## Monday, May 19, 2014

### Combining array bounds checking and loop condition checking into a single operation

In a memory-safe language, the naive way to loop over an array involves too many runtime checks:

int i = 0;
while (i < array.length) {
doSomething(array[i]);
i = i + 1;
}

The variable i is checked against array.length in the loop condition, and then checked against 0 and array.length again when array[i] is dereferenced. That's three comparisons for every element of the array. A clever compiler can remove some of them, but that requires complicated mathematical reasoning. For example, to remove the check against 0, the compiler must build a proof by mathematical induction that i always stays non-negative.

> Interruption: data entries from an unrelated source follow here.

[Genes]
* 128419497: ubiquinol-cytochrome c reductase iron-sulfur subunit [K00411; EC 7.1.1.8]
* ALOX5 (128417991): arachidonate 5-lipoxygenase [K00461; EC 1.13.11.34]
* 128414021: putative lysosomal acid lipase/cholesteryl ester hydrolase [K01052; EC 3.1.1.13]
* 128402662: caspase-1-like [K01370; EC 3.4.22.36]
* ARG2 (128412438): arginase [K01476; EC 3.5.3.1]
* ODC1 (128410167): ornithine decarboxylase [K01581; EC 4.1.1.17]
* CASP3 (128420708): caspase-3 isoform X1 [K02187; EC 3.4.22.56]
* PANX1 (128412553): pannexin 1 [K03443]
* PROS1 (128412863): protein S [K03908]
* C1QA (128419648): complement C1q subcomponent subunit A [K03986]
* C1QB (128419647): complement C1q subcomponent subunit B [K03987]
* C1QC (128419646): complement C1q subcomponent subunit C [K03988]
* 128424336: CX3C chemokine receptor 1-like [K04192]
* PTGER2 (128401995): prostaglandin E2 receptor EP2 subtype [K04259]
* PTGER4 (128423728): prostaglandin E2 receptor EP4 subtype [K04261]
* P2RY2 (128412463): P2Y purinoceptor 2 [K04269]
* P2RY6 (128412462): P2Y purinoceptor 6 isoform X1 [K04272]
* S1PR1 (128415424): sphingosine 1-phosphate receptor 1 [K04288]
* P2RY12 (128414666): P2Y purinoceptor 12 [K04298]
* MAP2K1 (128401265): dual specificity mitogen-activated protein kinase kinase 1 [K04368; EC 2.7.12.2]
* MAP2K2 (128405737): dual specificity mitogen-activated protein kinase kinase 2 [K04369; EC 2.7.12.2]
* MAPK3 (128400888): mitogen-activated protein kinase 3 [K04371; EC 2.7.11.24]
* MAPK1 (128404029): mitogen-activated protein kinase 1 [K04371; EC 2.7.11.24]
* RAC1 (128401303): ras-related C3 botulinum toxin substrate 1 isoform X1 [K04392]
* 128402563: caspase-3-like [K04397; EC 3.4.22.60]
* CASP7 (128414226): caspase-7 [K04397; EC 3.4.22.60]
* 128400910: C-crk adapter molecule crk [K04438]
* CRK (128403089): C-crk adapter molecule crk [K04438]
* CRKL (128403571): C-crk adapter molecule crk [K04438]
* MAPK14 (128415984): mitogen-activated protein kinase 14 isoform X1 [K04441; EC 2.7.11.24]
* MAPK13 (128415988): mitogen-activated protein kinase 13 [K04441; EC 2.7.11.24]
* 128422645: mitogen-activated protein kinase 11-like [K04441; EC 2.7.11.24]
* 128422646: mitogen-activated protein kinase 12-like isoform X1 [K04441; EC 2.7.11.24]
* MAPKAPK2 (128416136): MAP kinase-activated protein kinase 2 [K04443; EC 2.7.11.1]
* NFATC1 (128417683): nuclear factor of activated T-cells, cytoplasmic 1 [K04446]
* JAK2 (128405371): tyrosine-protein kinase JAK2 [K04447; EC 2.7.10.2]
* DUSP4 (128404883): dual specificity protein phosphatase [K04459; EC 3.1.3.16, 3.1.3.48]
* DUSP7 (128408204): dual specificity protein phosphatase [K04459; EC 3.1.3.16, 3.1.3.48]
* DUSP16 (128413503): dual specificity protein phosphatase [K04459; EC 3.1.3.16, 3.1.3.48]
* DUSP5 (128414245): dual specificity protein phosphatase [K04459; EC 3.1.3.16, 3.1.3.48]
* DUSP8 (128416453): dual specificity protein phosphatase [K04459; EC 3.1.3.16, 3.1.3.48]
* DUSP2 (128420083): dual specificity protein phosphatase [K04459; EC 3.1.3.16, 3.1.3.48]
* CAMK2B (128402886): calcium\/calmodulin-dependent protein kinase type II subunit beta isoform X1 [K04515; EC 2.7.11.17]
* CAMK2A (128407959): calcium\/calmodulin-dependent protein kinase type II subunit alpha isoform X1 [K04515; EC 2.7.11.17]
* CAMK2G (128413701): calcium\/calmodulin-dependent protein kinase type II subunit gamma isoform X1 [K04515; EC 2.7.11.17]
* CAMK2D (128421218): calcium\/calmodulin-dependent protein kinase type II subunit delta isoform X1 [K04515; EC 2.7.11.17]
* LRP1 (128404599): prolow-density lipoprotein receptor-related protein 1 isoform X1 [K04550]
* ADGRB1 (128417027): adhesion G protein-coupled receptor B1 isoform X1 [K04596]
* SPHK2 (128399570): sphingosine kinase [K04718; EC 2.7.1.91]
* SPHK1 (128407530): sphingosine kinase [K04718; EC 2.7.1.91]
* EPOR (128404946): erythropoietin receptor [K05079]
* AXL (128418280): tyrosine-protein kinase receptor UFO isoform X1 [K05115; EC 2.7.10.1]
* TYRO3 (128411152): tyrosine-protein kinase receptor TYRO3 isoform X1 [K05116; EC 2.7.10.1]
* MERTK (128411270): tyrosine-protein kinase Mer isoform X1 [K05117; EC 2.7.10.1]
* EPO (128399588): erythropoietin [K05437]
* IL10 (128416137): interleukin 10 [K05443]
* GAS6 (128411852): growth arrest-specific 6 [K05464]
* ABCA1 (128405158): ATP-binding cassette, subfamily A (ABC1), member 1 [K05641]
* ABCA7 (128405866): ATP-binding cassette, subfamily A (ABC1), member 1 [K05641]
* PTPN6 (128404593): tyrosine-protein phosphatase non-receptor type 6 [K05697; EC 3.1.3.48]
* PTK2 (128417033): focal adhesion kinase 1 isoform X1 [K05725; EC 2.7.10.2]
* BCAR1 (128419019): breast cancer anti-estrogen resistance 1 [K05726]
* ATP2A1 (128399531): P-type Ca2+ transporter type 2A [K05853; EC 7.2.2.10]
* 128403204: P-type Ca2+ transporter type 2A [K05853; EC 7.2.2.10]
* ATP2A2 (128404429): P-type Ca2+ transporter type 2A [K05853; EC 7.2.2.10]
* CREB1 (128400727): cyclic AMP-responsive element-binding protein 1 [K05870]
* ADAM17 (128410153): disintegrin and metalloproteinase domain-containing protein 17 isoform X1 [K06059; EC 3.4.24.86]
* PLA2G15 (128419140): lysophospholipase III [K06129; EC 3.1.1.5]
* CD36 (128422318): platelet glycoprotein 4 isoform X1 [K06259]
* CD47 (128412833): leukocyte surface antigen CD47 isoform X1 [K06266]
* PECAM1 (128407226): platelet endothelial cell adhesion molecule isoform X1 [K06471]
* ITGAV (128423745): integrin alpha-V [K06487]
* ITGB3 (128400946): integrin beta-3 [K06493]
* BSG (128405816): basigin [K06535]
* 128415485: signal-regulatory protein beta-1-like [K06551]
* 128416613: tyrosine-protein phosphatase non-receptor type substrate 1-like [K06551]
* 128418507: immunoglobulin lambda-1 light chain-like [K06551]
* ITGB5 (128421471): integrin beta-5 [K06588]
* ADAM10 (128401348): disintegrin and metalloproteinase domain-containing protein 10 [K06704; EC 3.4.24.81]
* 128405612: disintegrin and metalloproteinase domain-containing protein 10-like [K06704; EC 3.4.24.81]
* 128418470: sialic acid binding Ig-like lectin 10 [K06749]
* ADAM9 (128402959): disintegrin and metalloproteinase domain-containing protein 9 isoform X1 [K06834; EC 3.4.24.-]
* 128412425: disintegrin and metalloproteinase domain-containing protein 9-like isoform X1 [K06834; EC 3.4.24.-]
* 128412426: disintegrin and metalloproteinase domain-containing protein 9-like isoform X1 [K06834; EC 3.4.24.-]
* 128414154: disintegrin and metalloproteinase domain-containing protein 9-like [K06834; EC 3.4.24.-]
* 128419747: tyrosine-protein phosphatase non-receptor type 11 [K07293; EC 3.1.3.48]
* PTPN11 (128419923): tyrosine-protein phosphatase non-receptor type 11 [K07293; EC 3.1.3.48]
* SLC2A1 (128419551): MFS transporter, SP family, solute carrier family 2 (facilitated glucose transporter), member 1 [K07299]
* RAB14 (128406846): ras-related protein Rab-14 [K07881]
* RAB5A (128398376): ras-related protein Rab-5A [K07887]
* RAB5B (128407203): ras-related protein Rab-5B [K07888]
* RAB5C (128399307): ras-related protein Rab-5C [K07889]
* 128405229: ras-related protein Rab-7a-like isoform X1 [K07897; EC 3.6.5.2]
* RAB7A (128408355): ras-related protein Rab-7a [K07897; EC 3.6.5.2]
* RAB7B (128416128): Ras-related protein Rab-7B [K07898]
* RAB17 (128400416): Ras-related protein Rab-17 [K07909]
* CALR (128404652): calreticulin [K08057]
* CALR3 (128405588): calreticulin [K08057]
* 128415778: calreticulin [K08057]
* SLC16A1 (128416189): monocarboxylate transporter 1 [K08179]
* HIF1A (128421148): hypoxia-inducible factor 1 alpha [K08268]
* GPR132 (128423857): probable G-protein coupled receptor 132 [K08426]
* RXRA (128406197): retinoid X receptor alpha [K08524]
* PPARG (128408257): peroxisome proliferator-activated receptor gamma [K08530]
* NR1H2 (128400521): liver X receptor beta [K08535]
* NR1H3 (128413004): liver X receptor alpha [K08536]
* CPT1C (128400354): carnitine O-palmitoyltransferase 1, liver isoform [K08765; EC 2.3.1.21]
* CPT1A (128417261): carnitine O-palmitoyltransferase 1, liver isoform [K08765; EC 2.3.1.21]
* ARNT (128403735): aryl hydrocarbon receptor nuclear translocator [K09097]
* PBX1 (128415307): pre-B-cell leukemia transcription factor 1 [K09355]
* CEBPB (128416457): CCAAT/enhancer binding protein (C/EBP), beta [K10048]
* CH25H (128413419): cholesterol 25-hydroxylase [K10223; EC 1.14.99.38]
* SIRT1 (128413901): NAD-dependent protein deacetylase sirtuin 1 [K11411; EC 2.3.1.286]
* PTGS2 (128415341): prostaglandin-endoperoxide synthase 2 [K11987; EC 1.14.99.1]
* 128415343: prostaglandin-endoperoxide synthase 2 [K11987; EC 1.14.99.1]
* ELMO1 (128424111): engulfment and cell motility protein 1 [K12366]
* SGK1 (128410554): serine\/threonine-protein kinase Sgk1 isoform X1 [K13302; EC 2.7.11.1]
* TGFB1 (128418274): transforming growth factor beta-1 [K13375]
* DOCK1 (128414120): dedicator of cytokinesis protein 1 [K13708]
* ATP8A2 (128412680): phospholipid-transporting ATPase [K14802; EC 7.6.2.1]
* ATP8A1 (128420840): phospholipid-transporting ATPase [K14802; EC 7.6.2.1]
* THBS1 (128410615): thrombospondin-1 [K16857]
* MFGE8 (128401828): lactadherin isoform X1 [K17253]
* NFATC2 (128416467): nuclear factor of activated T-cells, cytoplasmic 2 [K17332]
* NFATC3 (128419145): nuclear factor of activated T-cells, cytoplasmic 3 [K17333]
* NFATC4 (128399748): nuclear factor of activated T-cells, cytoplasmic 4 [K17334]
* DNMT3A (128411500): DNA (cytosine-5)-methyltransferase 3A isoform X1 [K17398; EC 2.1.1.37]
* STAB2 (128422845): stabilin-2 [K19013]
* STAB1 (128408208): stabilin-1 [K19020]
* ANO5 (128414240): anoctamin-5 [K19480]
* ANO3 (128414312): anoctamin-3 [K19498]
* ANO4 (128422176): anoctamin-4 [K19499]
* ANO6 (128421681): anoctamin-6 [K19500]
* ANO7 (128414519): anoctamin-7 [K19501]
* 128419891: anoctamin-7 [K19501]
* ANO9 (128417372): anoctamin-9 [K19503]
* CPT1B (128421705): carnitine O-palmitoyltransferase 1, muscle isoform [K19523; EC 2.3.1.21]
* TGFBRAP1 (128411813): vacuolar protein sorting-associated protein 3 [K20177]
* VPS8 (128414452): vacuolar protein sorting-associated protein 8 [K20178]
* VPS11 (128402736): vacuolar protein sorting-associated protein 11 [K20179]
* VPS16 (128420530): vacuolar protein sorting-associated protein 16 [K20180]
* VPS18 (128410970): vacuolar protein sorting-associated protein 18 [K20181]
* VPS33A (128403535): vacuolar protein sorting-associated protein 33A [K20182]
* VPS39 (128411352): Vam6/Vps39-like protein vacuolar protein sorting-associated protein 39 [K20183]
* VPS41 (128398481): vacuolar protein sorting-associated protein 41 [K20184]
* GULP1 (128398819): PTB domain-containing engulfment adapter protein 1 [K23285]
* SLC66A1 (128419841): solute carrier family 66 (lysosomal lysine-arginine transporter), member 1 [K23678]
* MEGF11 (128402035): multiple epidermal growth factor-like domains protein 10/11 [K24068]
* MEGF10 (128423141): multiple epidermal growth factor-like domains protein 10/11 [K24068]
* SCARF1 (128403082): scavenger receptor class F member 1 [K24318]
* XKR6 (128411435): XK-related protein 4/6/7 [K26811]
* XKR7 (128415489): XK-related protein 4/6/7 [K26811]
* XKR4 (128417466): XK-related protein 4/6/7 [K26811]
* XKR9 (128417367): XK-related protein 9 [K26814]
* ATP11C (128406990): phospholipid-transporting ATPase [K26934; EC 7.6.2.1]
* ATP11A (128411868): phospholipid-transporting ATPase [K26934; EC 7.6.2.1]
* ATP11B (128414811): phospholipid-transporting ATPase [K26934; EC 7.6.2.1]
* CDC50A (128410265): cell cycle control protein 50 [K26935]
* 128412807: cell cycle control protein 50 [K26935]
* CDC50B (128419133): cell cycle control protein 50 [K26935]
* 128403669: T-cell immunoglobulin and mucin domain-containing protein 4 [K26936]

In this post I'll try to make it easier for the compiler to remove all checks except one. First, let's note that looping over a linked list, implemented as a sum type, requires only one check per element to be completely memory-safe:

data List a = Empty | Append a (List a)

product :: List Int -> Int
product (Empty) = 1
product (Append value tail) = value * sum tail

We can see that looping over a linked list requires only one check, which serves double purpose as a bounds check (for memory safety) and a loop condition check (for loop termination). Then how come looping over an array requires three checks? Can we reduce the number of checks without losing memory-safety?

The answer is that we can have only one check per element for arrays too, if we treat them like lists. We just need to use an Iterator class which is guaranteed to contain a valid index into the array, so that dereferencing the iterator doesn't require a bound check, and moving the iterator forward or backward requires exactly one bound check:

#include <iostream>

template <typename Type> class NonEmptyArray;  // defined below

template <typename Type> class NonEmptyIterator {
friend class NonEmptyArray<Type>;

private:
Type* array;
unsigned int maxIndex;
unsigned int index;  // 0 <= index <= maxIndex
NonEmptyIterator(Type* array_, unsigned int maxIndex_):
array(array_), maxIndex(maxIndex_), index_(0) {}

public:
Type get() {
return array[index];
}

void set(Type value) {
array[index] = value;
}

bool increment() {
if (index < maxIndex) {
index++;
return true;
} else {
return false;
}
}

bool decrement() {
if (index > 0) {
index--;
return true;
} else {
return false;
}
}
};

template <typename Type> class NonEmptyArray {
private:
Type* array;
unsigned int maxIndex;  // this means length - 1

public:
NonEmptyArray(unsigned int maxIndex_): maxIndex(maxIndex_) {
array = new Type[maxIndex + 1];
}

~NonEmptyArray() {
delete [] array;
}

// Noncopyable boilerplate omitted...

NonEmptyIterator<Type> iterator() {
return NonEmptyIterator<Type>(array, maxIndex);
}
};

int main() {
NonEmptyArray<double> array(2);  // that means length is 3
NonEmptyIterator<double> it(array.iterator());

// Fill the array
double x = 1.0;
do {
it.set(x);
x += 1.0;
} while (it.increment());

// Compute the sum of the array elements
double sum = 0.0;
do {
sum += it.get();
} while (it.decrement());
std::cout << sum << std::endl;  // prints 6
}

The above iterator class works only for non-empty arrays, because it needs to maintain the invariant that get() always returns a valid value. We could work around that by simulating sum types in C++, but I don't want to overcomplicate the code. The important thing is that once the iterator is constructed, calling the methods get(), set(), increment() and decrement() in any order is completely memory-safe for the lifetime of the array, while requiring only one bounds check for the typical case of traversing the array in a loop.

(Clever readers might point out that the check inside increment() and decrement() returns a boolean, which is then inspected in the loop condition, so that's technically two checks. But if the method calls are inlined, the compiler can trivially combine these two checks into one without doing any fancy mathematical reasoning.)

It's an interesting exercise to adapt the above approach to more complicated cases, like traversing two arrays of the same length at once. But I feel that's not really the point. Unlike approaches based on theorem provers or dependent types (or even "non-dependent types"), this approach to eliminating bounds checking probably doesn't scale to more complicated use cases. But it does have the advantage of being simple and understandable to most programmers, without using any type-theoretic tricks.